■ **WHAT THIS TASK INVOLVES**
Please state how many lines in the records below contain the word "indirect"; the answer should be a number and nothing else.

Records contained in a dataset:

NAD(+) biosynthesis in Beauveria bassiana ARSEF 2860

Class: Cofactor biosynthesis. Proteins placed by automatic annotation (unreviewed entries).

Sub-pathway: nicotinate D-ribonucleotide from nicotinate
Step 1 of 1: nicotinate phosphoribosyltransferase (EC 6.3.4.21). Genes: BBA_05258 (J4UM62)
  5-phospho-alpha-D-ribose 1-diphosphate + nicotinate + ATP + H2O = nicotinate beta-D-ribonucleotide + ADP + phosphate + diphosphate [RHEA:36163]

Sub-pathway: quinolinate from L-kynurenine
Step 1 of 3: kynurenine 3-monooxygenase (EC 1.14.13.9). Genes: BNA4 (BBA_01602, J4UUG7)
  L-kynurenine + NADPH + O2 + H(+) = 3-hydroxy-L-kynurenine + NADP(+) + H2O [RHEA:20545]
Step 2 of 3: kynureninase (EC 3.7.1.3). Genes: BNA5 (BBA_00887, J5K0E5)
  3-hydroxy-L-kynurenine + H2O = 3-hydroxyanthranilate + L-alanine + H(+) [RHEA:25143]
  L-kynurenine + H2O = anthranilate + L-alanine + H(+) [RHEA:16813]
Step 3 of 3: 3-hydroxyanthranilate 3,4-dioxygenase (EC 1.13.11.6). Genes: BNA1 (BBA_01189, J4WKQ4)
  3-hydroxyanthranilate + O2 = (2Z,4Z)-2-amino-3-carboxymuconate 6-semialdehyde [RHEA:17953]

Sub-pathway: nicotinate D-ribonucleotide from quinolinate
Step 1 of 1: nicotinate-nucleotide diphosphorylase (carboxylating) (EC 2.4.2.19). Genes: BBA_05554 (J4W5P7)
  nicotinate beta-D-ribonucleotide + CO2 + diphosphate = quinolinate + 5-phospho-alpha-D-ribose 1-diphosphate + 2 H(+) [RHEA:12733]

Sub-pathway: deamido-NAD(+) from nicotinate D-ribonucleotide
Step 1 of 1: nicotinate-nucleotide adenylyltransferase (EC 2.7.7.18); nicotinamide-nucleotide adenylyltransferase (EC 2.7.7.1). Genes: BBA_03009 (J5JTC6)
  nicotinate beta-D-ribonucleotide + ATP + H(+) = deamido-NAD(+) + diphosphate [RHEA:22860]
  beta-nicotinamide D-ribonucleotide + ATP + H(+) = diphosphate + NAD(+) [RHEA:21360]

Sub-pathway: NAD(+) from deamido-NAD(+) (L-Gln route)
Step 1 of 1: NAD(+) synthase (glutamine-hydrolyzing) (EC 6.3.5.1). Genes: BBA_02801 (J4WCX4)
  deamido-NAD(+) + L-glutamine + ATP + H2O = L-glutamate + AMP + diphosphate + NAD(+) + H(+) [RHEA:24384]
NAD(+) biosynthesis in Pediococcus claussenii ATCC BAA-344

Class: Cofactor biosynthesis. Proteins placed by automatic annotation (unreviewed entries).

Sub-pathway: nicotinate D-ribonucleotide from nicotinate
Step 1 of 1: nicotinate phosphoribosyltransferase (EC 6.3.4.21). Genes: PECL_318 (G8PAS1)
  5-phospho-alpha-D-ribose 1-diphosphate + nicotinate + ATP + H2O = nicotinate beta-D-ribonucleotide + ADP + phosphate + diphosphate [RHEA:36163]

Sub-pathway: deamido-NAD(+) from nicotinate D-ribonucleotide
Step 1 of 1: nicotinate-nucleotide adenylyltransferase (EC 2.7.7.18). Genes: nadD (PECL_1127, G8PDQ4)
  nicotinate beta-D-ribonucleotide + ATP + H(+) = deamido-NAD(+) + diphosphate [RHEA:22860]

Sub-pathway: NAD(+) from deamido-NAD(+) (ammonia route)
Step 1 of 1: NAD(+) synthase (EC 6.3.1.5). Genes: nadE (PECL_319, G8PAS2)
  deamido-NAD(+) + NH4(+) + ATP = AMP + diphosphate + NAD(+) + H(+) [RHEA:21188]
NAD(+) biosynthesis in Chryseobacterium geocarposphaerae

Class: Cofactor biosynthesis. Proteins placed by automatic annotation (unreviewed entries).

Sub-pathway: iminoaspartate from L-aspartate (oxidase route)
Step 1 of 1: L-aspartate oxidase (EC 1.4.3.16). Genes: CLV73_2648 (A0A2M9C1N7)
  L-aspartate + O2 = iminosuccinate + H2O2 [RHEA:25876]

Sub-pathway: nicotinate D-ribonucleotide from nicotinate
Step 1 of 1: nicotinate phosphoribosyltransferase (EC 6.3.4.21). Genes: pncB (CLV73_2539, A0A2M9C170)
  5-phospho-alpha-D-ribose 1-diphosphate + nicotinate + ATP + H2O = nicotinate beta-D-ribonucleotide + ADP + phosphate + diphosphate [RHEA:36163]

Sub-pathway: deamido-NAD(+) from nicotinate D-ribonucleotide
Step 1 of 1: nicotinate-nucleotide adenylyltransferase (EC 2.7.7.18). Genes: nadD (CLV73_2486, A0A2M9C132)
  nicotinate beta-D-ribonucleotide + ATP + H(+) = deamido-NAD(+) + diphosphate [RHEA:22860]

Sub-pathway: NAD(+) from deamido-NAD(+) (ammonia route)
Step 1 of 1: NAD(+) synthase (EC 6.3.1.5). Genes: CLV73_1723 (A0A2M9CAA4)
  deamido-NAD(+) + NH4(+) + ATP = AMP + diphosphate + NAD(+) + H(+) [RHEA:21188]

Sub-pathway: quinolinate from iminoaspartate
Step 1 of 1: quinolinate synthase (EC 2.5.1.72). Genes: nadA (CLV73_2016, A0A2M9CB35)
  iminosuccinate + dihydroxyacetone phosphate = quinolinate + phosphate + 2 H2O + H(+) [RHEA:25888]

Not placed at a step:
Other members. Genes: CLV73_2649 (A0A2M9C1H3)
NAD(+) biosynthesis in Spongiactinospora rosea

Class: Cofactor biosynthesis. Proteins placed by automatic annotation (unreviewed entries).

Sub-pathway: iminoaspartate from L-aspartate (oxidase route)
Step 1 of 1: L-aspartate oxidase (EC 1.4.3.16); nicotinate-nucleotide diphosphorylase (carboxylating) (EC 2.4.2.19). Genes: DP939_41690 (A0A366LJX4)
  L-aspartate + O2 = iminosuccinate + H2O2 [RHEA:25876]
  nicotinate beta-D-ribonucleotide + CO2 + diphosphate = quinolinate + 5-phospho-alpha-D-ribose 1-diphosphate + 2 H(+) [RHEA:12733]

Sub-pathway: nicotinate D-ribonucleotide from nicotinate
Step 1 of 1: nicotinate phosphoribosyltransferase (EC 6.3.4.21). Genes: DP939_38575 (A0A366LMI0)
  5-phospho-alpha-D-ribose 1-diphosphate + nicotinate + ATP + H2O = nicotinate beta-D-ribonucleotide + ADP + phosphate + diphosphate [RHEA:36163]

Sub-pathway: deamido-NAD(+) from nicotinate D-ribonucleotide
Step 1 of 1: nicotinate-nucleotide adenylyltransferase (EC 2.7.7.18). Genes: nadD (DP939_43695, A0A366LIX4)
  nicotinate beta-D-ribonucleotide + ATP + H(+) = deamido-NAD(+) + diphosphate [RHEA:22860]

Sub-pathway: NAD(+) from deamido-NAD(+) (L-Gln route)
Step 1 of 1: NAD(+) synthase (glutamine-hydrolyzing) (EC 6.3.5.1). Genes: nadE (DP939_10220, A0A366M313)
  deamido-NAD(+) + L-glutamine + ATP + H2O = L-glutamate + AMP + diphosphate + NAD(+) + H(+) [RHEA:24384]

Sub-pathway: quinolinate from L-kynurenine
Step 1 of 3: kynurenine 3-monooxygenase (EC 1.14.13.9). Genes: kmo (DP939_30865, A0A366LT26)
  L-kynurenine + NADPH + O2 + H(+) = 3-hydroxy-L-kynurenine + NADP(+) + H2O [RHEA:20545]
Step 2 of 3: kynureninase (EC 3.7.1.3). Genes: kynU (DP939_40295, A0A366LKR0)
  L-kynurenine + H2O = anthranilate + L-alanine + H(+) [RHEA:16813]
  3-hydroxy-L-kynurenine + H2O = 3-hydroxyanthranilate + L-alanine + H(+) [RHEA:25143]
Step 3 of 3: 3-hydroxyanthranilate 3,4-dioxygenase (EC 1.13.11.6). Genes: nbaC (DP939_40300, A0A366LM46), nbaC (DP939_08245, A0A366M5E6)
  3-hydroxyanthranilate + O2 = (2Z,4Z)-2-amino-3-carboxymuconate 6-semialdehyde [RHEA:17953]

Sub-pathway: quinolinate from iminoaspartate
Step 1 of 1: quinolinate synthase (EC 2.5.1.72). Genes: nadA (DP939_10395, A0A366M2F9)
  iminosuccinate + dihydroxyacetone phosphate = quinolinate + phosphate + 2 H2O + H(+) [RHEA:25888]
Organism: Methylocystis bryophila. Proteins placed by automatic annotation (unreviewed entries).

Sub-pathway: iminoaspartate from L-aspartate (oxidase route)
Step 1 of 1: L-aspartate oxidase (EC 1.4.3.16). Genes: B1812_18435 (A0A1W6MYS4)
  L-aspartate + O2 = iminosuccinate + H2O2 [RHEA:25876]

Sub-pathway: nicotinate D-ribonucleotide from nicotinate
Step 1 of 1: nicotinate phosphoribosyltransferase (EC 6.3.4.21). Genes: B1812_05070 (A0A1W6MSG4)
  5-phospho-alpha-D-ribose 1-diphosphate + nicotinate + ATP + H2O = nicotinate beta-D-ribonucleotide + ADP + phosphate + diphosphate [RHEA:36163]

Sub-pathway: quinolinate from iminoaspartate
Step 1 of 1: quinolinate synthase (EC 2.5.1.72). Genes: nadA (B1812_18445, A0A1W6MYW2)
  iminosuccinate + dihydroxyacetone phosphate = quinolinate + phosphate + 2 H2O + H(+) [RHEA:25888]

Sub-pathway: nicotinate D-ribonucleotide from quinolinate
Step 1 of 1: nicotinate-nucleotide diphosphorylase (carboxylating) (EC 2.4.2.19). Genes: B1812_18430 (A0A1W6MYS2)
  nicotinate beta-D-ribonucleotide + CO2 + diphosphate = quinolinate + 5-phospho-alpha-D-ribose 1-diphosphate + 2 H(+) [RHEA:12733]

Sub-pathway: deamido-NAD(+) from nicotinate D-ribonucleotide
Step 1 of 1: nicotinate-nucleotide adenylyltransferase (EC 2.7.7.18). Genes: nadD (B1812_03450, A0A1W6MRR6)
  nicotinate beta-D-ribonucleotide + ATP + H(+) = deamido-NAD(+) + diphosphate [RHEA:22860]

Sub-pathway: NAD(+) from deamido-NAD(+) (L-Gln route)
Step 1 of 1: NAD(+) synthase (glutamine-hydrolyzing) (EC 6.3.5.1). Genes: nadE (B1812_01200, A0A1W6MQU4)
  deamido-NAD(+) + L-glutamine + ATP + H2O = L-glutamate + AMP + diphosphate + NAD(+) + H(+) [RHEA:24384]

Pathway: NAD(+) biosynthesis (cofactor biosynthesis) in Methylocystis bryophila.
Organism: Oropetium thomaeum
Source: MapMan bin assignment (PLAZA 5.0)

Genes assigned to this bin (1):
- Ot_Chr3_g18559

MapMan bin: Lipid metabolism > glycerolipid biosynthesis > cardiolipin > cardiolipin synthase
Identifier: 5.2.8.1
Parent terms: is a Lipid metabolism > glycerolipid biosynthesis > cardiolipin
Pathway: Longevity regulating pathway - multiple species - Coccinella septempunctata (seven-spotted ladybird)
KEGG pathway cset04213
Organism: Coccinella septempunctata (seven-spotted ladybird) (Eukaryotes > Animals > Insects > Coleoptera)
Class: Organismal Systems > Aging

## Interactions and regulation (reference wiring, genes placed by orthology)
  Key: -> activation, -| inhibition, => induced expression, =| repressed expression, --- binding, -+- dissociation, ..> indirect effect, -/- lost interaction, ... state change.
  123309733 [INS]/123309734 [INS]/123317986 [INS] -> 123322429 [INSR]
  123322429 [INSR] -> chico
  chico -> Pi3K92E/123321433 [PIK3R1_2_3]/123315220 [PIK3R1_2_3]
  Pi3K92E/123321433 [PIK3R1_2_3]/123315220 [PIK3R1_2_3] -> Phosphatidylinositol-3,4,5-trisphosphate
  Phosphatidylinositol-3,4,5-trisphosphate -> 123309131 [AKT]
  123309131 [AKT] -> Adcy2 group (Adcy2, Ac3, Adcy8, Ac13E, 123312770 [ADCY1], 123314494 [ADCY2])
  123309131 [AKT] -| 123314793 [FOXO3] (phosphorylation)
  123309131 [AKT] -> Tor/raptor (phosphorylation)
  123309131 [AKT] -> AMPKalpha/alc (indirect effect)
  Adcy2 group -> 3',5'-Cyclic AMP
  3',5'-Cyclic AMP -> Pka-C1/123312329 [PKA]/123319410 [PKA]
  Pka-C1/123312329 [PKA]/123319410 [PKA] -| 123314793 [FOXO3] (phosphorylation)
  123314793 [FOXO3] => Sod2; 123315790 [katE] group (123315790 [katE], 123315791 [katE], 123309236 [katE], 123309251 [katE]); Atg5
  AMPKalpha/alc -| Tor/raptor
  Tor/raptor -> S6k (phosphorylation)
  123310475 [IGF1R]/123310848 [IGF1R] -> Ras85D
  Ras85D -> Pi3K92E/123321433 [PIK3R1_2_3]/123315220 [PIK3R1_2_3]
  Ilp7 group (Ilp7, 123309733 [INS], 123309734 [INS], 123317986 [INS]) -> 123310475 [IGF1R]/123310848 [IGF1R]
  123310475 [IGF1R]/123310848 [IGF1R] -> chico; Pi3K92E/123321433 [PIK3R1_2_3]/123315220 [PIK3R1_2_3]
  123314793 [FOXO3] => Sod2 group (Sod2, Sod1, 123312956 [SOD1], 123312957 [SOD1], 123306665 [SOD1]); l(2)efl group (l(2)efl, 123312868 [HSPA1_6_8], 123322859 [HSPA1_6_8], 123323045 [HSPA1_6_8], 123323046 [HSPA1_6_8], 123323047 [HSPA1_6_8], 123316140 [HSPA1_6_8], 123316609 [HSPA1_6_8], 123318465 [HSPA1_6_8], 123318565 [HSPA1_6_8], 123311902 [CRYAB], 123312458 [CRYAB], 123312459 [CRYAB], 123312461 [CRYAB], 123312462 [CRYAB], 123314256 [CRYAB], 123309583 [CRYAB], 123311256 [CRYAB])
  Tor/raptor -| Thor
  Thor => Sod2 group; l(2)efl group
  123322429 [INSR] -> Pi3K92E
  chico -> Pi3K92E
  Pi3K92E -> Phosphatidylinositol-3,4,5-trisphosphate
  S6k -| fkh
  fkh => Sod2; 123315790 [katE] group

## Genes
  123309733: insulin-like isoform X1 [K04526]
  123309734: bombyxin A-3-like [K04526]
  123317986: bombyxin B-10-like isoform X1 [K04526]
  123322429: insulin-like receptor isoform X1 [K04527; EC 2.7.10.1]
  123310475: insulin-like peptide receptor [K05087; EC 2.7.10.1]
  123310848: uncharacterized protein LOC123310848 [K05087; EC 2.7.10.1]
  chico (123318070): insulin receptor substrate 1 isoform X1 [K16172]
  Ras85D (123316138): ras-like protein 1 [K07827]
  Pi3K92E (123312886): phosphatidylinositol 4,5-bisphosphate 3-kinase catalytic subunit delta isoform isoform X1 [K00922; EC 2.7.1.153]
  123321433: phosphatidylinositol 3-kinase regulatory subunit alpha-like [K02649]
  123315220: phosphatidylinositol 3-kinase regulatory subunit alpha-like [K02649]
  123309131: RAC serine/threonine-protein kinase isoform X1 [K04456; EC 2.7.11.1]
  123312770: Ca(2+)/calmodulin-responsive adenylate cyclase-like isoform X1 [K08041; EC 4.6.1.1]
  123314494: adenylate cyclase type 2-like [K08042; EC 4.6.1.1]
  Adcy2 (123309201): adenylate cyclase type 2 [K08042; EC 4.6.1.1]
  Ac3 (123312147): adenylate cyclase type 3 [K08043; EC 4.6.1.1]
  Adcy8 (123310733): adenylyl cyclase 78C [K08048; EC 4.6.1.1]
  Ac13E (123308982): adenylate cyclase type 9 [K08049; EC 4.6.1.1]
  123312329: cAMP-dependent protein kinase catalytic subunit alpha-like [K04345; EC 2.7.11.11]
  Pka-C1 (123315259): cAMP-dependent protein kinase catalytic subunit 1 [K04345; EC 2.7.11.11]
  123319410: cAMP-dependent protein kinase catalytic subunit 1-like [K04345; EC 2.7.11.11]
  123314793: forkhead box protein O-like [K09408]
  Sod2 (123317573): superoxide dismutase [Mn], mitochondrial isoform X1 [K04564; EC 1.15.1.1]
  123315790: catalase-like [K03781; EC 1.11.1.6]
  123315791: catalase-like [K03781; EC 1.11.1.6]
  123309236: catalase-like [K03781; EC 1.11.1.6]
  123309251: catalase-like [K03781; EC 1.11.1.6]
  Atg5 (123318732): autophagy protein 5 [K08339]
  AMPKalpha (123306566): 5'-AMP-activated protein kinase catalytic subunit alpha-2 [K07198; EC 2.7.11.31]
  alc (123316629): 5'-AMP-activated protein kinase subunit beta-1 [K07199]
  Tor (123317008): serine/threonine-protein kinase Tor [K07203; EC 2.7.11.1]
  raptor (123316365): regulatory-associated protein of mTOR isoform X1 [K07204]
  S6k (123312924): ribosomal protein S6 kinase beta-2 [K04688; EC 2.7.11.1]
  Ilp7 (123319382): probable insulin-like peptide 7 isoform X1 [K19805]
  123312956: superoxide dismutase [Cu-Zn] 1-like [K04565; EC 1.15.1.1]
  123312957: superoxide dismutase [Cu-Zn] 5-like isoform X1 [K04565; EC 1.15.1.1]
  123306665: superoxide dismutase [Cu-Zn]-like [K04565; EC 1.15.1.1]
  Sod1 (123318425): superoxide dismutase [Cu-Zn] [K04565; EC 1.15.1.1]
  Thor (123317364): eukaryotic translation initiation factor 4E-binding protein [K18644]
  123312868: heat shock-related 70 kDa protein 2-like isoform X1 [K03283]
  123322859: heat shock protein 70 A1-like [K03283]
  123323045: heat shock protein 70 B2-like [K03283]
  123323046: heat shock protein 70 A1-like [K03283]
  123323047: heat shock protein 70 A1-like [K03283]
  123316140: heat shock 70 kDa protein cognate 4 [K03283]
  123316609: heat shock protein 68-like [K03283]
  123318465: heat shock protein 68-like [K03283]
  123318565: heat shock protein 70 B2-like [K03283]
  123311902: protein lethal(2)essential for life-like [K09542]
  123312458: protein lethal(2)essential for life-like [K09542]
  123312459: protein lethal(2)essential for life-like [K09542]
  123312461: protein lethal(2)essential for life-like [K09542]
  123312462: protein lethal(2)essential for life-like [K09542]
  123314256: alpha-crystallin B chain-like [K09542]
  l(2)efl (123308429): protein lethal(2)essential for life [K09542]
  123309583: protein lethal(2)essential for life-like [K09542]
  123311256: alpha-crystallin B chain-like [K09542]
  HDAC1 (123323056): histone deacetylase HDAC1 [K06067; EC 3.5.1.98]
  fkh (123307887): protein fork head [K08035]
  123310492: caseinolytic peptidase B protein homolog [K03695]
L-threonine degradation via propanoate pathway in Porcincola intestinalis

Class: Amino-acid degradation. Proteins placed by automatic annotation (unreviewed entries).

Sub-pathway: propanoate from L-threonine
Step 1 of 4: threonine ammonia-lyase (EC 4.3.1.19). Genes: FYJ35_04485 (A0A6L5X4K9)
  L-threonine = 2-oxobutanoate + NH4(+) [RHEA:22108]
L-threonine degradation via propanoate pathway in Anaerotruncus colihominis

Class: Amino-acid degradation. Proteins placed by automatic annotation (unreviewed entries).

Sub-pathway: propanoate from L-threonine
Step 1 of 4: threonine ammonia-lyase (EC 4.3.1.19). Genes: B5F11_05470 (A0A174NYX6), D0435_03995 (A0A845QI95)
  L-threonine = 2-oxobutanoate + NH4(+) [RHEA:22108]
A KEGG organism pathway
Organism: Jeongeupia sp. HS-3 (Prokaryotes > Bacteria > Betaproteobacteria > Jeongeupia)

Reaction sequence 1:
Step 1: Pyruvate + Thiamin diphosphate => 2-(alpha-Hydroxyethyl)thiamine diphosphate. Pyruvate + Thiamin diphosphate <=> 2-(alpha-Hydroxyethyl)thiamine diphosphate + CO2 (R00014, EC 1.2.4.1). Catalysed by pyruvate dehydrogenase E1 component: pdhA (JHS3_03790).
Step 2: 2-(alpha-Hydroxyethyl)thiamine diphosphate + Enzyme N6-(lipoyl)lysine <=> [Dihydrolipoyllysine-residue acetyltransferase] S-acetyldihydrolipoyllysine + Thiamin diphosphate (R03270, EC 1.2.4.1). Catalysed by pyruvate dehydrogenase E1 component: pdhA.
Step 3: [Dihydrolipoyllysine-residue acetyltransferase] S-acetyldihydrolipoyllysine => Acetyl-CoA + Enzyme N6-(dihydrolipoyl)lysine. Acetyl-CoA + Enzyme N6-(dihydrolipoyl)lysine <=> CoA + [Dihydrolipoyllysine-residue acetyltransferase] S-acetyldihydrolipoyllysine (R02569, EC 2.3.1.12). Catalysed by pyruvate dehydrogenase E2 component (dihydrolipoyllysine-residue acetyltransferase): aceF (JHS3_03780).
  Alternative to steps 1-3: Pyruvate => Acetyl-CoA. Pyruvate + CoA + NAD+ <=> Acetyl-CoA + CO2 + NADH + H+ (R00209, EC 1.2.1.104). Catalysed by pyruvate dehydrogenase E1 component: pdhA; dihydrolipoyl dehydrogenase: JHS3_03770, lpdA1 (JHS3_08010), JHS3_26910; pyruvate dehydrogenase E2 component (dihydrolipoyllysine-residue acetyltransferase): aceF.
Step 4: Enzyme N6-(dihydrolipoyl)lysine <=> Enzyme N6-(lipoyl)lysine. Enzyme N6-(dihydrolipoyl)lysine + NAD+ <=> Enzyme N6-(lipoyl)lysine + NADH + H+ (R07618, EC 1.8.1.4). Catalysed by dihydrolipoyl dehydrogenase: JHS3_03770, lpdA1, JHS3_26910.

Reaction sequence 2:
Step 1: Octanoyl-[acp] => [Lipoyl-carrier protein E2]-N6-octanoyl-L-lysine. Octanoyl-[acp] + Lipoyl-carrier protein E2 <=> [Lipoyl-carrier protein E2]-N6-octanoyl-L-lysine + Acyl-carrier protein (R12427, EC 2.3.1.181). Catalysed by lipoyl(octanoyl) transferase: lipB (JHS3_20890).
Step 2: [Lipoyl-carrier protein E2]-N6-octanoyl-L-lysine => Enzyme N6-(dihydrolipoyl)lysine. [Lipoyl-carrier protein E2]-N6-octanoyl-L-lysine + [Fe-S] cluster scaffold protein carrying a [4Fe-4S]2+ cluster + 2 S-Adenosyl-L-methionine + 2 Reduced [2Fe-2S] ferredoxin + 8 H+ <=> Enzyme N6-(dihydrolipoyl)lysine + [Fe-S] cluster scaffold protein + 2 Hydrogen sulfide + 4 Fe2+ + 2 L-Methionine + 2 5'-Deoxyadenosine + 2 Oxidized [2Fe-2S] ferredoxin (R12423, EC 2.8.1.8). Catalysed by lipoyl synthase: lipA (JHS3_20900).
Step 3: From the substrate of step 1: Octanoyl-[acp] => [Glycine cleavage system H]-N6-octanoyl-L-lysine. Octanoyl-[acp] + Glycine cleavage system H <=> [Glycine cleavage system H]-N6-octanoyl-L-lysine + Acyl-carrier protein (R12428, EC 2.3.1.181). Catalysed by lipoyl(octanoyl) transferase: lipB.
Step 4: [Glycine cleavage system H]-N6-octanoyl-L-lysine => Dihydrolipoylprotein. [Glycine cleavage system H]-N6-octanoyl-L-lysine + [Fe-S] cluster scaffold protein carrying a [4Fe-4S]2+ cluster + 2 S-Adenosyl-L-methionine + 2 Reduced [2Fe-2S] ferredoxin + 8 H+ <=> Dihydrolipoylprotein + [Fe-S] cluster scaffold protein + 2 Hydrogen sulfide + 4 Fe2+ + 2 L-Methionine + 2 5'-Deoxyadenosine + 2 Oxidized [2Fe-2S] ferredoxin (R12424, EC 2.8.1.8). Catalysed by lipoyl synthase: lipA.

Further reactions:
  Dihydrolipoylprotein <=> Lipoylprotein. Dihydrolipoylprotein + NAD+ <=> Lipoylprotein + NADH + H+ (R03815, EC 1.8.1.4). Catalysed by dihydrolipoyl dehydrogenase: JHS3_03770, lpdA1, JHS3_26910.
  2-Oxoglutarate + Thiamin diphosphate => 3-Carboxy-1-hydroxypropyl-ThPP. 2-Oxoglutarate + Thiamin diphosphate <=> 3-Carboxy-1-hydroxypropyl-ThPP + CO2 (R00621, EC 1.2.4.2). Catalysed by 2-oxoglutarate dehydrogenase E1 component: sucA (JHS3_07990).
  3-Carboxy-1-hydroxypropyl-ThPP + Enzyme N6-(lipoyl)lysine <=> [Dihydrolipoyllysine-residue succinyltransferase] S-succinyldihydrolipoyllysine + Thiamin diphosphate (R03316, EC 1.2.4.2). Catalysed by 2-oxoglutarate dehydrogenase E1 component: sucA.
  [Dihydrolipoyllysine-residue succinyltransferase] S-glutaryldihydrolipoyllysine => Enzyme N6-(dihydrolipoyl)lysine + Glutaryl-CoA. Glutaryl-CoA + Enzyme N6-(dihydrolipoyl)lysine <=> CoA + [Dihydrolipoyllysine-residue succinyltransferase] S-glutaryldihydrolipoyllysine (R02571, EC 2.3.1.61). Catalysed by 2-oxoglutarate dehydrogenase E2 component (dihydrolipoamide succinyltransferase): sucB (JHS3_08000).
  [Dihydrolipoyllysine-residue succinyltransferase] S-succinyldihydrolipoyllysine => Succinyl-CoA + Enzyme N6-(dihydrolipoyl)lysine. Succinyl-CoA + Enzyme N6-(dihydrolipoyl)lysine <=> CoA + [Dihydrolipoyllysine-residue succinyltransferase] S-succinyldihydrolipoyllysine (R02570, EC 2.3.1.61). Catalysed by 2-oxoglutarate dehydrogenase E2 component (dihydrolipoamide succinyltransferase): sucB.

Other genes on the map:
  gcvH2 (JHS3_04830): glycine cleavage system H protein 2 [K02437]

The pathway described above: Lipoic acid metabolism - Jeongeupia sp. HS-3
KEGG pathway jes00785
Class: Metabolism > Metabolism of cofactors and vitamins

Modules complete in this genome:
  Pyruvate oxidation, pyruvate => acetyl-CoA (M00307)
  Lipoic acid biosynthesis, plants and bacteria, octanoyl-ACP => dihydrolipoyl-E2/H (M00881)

■ **EXERCISE ANSWER**
2